Collected data entries
────────

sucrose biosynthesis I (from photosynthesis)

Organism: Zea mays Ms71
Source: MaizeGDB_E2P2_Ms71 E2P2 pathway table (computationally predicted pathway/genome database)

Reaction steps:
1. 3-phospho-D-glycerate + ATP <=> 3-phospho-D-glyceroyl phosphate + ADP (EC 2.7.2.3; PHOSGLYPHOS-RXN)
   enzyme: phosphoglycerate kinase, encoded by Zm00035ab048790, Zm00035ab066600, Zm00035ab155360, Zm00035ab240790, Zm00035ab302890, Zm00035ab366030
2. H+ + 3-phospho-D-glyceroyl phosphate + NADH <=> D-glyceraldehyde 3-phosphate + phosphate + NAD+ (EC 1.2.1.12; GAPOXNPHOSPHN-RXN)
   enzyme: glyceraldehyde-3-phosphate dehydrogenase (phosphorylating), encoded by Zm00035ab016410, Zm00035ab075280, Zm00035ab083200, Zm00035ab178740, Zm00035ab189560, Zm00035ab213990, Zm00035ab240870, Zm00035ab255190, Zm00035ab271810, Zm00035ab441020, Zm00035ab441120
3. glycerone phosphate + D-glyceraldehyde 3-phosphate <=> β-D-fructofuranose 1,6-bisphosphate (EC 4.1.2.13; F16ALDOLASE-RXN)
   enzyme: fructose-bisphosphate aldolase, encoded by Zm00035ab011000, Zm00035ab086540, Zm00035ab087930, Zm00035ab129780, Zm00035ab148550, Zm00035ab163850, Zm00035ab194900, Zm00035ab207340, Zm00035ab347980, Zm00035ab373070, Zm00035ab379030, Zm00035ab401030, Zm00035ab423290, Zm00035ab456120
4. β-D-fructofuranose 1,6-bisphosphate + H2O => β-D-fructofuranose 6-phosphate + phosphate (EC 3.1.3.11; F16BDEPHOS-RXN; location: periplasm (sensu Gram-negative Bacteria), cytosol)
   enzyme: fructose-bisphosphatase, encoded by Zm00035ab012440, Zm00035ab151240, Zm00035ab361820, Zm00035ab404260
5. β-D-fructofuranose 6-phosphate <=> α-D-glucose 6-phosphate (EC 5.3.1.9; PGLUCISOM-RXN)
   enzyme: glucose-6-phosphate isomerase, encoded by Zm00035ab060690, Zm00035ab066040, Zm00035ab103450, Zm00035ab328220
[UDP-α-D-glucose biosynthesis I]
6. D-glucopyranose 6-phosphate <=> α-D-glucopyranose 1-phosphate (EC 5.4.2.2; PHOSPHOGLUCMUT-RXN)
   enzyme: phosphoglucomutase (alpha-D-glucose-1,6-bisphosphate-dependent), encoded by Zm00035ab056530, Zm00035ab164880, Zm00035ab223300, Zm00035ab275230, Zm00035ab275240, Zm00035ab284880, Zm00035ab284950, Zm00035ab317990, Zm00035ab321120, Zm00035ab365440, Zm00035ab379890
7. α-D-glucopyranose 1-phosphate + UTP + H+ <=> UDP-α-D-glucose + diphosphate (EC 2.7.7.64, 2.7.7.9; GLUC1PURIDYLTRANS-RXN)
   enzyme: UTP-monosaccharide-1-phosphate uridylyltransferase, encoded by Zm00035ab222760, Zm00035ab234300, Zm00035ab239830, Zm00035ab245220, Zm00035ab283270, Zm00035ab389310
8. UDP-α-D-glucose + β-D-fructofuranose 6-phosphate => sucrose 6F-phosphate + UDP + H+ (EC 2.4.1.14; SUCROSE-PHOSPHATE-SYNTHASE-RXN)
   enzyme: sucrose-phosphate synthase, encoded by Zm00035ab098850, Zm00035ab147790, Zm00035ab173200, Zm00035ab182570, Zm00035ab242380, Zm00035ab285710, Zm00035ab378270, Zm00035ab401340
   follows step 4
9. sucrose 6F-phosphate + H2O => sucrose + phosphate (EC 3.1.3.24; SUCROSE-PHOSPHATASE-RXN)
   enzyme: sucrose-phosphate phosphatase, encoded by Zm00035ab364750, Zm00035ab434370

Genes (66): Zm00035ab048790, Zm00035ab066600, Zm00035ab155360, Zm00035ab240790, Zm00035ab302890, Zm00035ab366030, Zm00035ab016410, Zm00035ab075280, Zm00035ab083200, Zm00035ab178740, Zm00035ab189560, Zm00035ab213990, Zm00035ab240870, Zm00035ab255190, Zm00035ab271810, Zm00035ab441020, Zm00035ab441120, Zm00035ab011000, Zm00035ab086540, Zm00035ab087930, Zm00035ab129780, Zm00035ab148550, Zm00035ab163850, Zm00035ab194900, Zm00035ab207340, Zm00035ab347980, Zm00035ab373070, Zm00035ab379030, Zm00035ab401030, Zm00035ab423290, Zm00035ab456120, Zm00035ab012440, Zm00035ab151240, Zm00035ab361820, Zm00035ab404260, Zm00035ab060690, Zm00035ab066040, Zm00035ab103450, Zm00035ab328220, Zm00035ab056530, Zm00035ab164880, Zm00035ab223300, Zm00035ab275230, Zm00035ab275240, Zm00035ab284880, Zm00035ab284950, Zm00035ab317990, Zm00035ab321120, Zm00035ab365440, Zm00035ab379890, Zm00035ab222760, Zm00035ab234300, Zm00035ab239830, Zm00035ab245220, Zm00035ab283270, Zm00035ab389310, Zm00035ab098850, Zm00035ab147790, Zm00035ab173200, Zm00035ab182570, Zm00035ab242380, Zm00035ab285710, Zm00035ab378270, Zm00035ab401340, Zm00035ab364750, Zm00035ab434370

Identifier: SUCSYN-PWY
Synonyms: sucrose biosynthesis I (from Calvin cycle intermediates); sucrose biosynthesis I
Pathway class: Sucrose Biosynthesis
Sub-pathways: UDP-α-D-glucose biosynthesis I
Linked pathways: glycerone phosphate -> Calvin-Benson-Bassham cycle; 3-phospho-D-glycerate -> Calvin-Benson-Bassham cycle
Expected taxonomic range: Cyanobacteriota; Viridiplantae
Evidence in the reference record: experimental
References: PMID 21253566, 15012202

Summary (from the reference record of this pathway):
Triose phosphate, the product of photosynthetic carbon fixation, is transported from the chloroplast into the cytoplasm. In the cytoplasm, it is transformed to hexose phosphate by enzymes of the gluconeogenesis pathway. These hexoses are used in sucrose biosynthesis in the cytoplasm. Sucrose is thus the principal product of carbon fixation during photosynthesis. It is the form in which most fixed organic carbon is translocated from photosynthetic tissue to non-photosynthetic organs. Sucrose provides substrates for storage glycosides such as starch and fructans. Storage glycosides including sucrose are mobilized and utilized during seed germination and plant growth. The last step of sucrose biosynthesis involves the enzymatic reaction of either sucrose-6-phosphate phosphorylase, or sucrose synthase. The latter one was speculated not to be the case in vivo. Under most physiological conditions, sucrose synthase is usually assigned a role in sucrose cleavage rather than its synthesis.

────────

__WHAT TO WORK ON__.
Copy exactly the stretch of data above from the line with "enzyme: phosphoglycerate kinase, encoded" through the line with "2. H+ + 3-phospho-D-glyceroyl", and omit all other lines.

__ANSWER TO THE EXERCISE__.
   enzyme: phosphoglycerate kinase, encoded by Zm00035ab048790, Zm00035ab066600, Zm00035ab155360, Zm00035ab240790, Zm00035ab302890, Zm00035ab366030
2. H+ + 3-phospho-D-glyceroyl phosphate + NADH <=> D-glyceraldehyde 3-phosphate + phosphate + NAD+ (EC 1.2.1.12; GAPOXNPHOSPHN-RXN)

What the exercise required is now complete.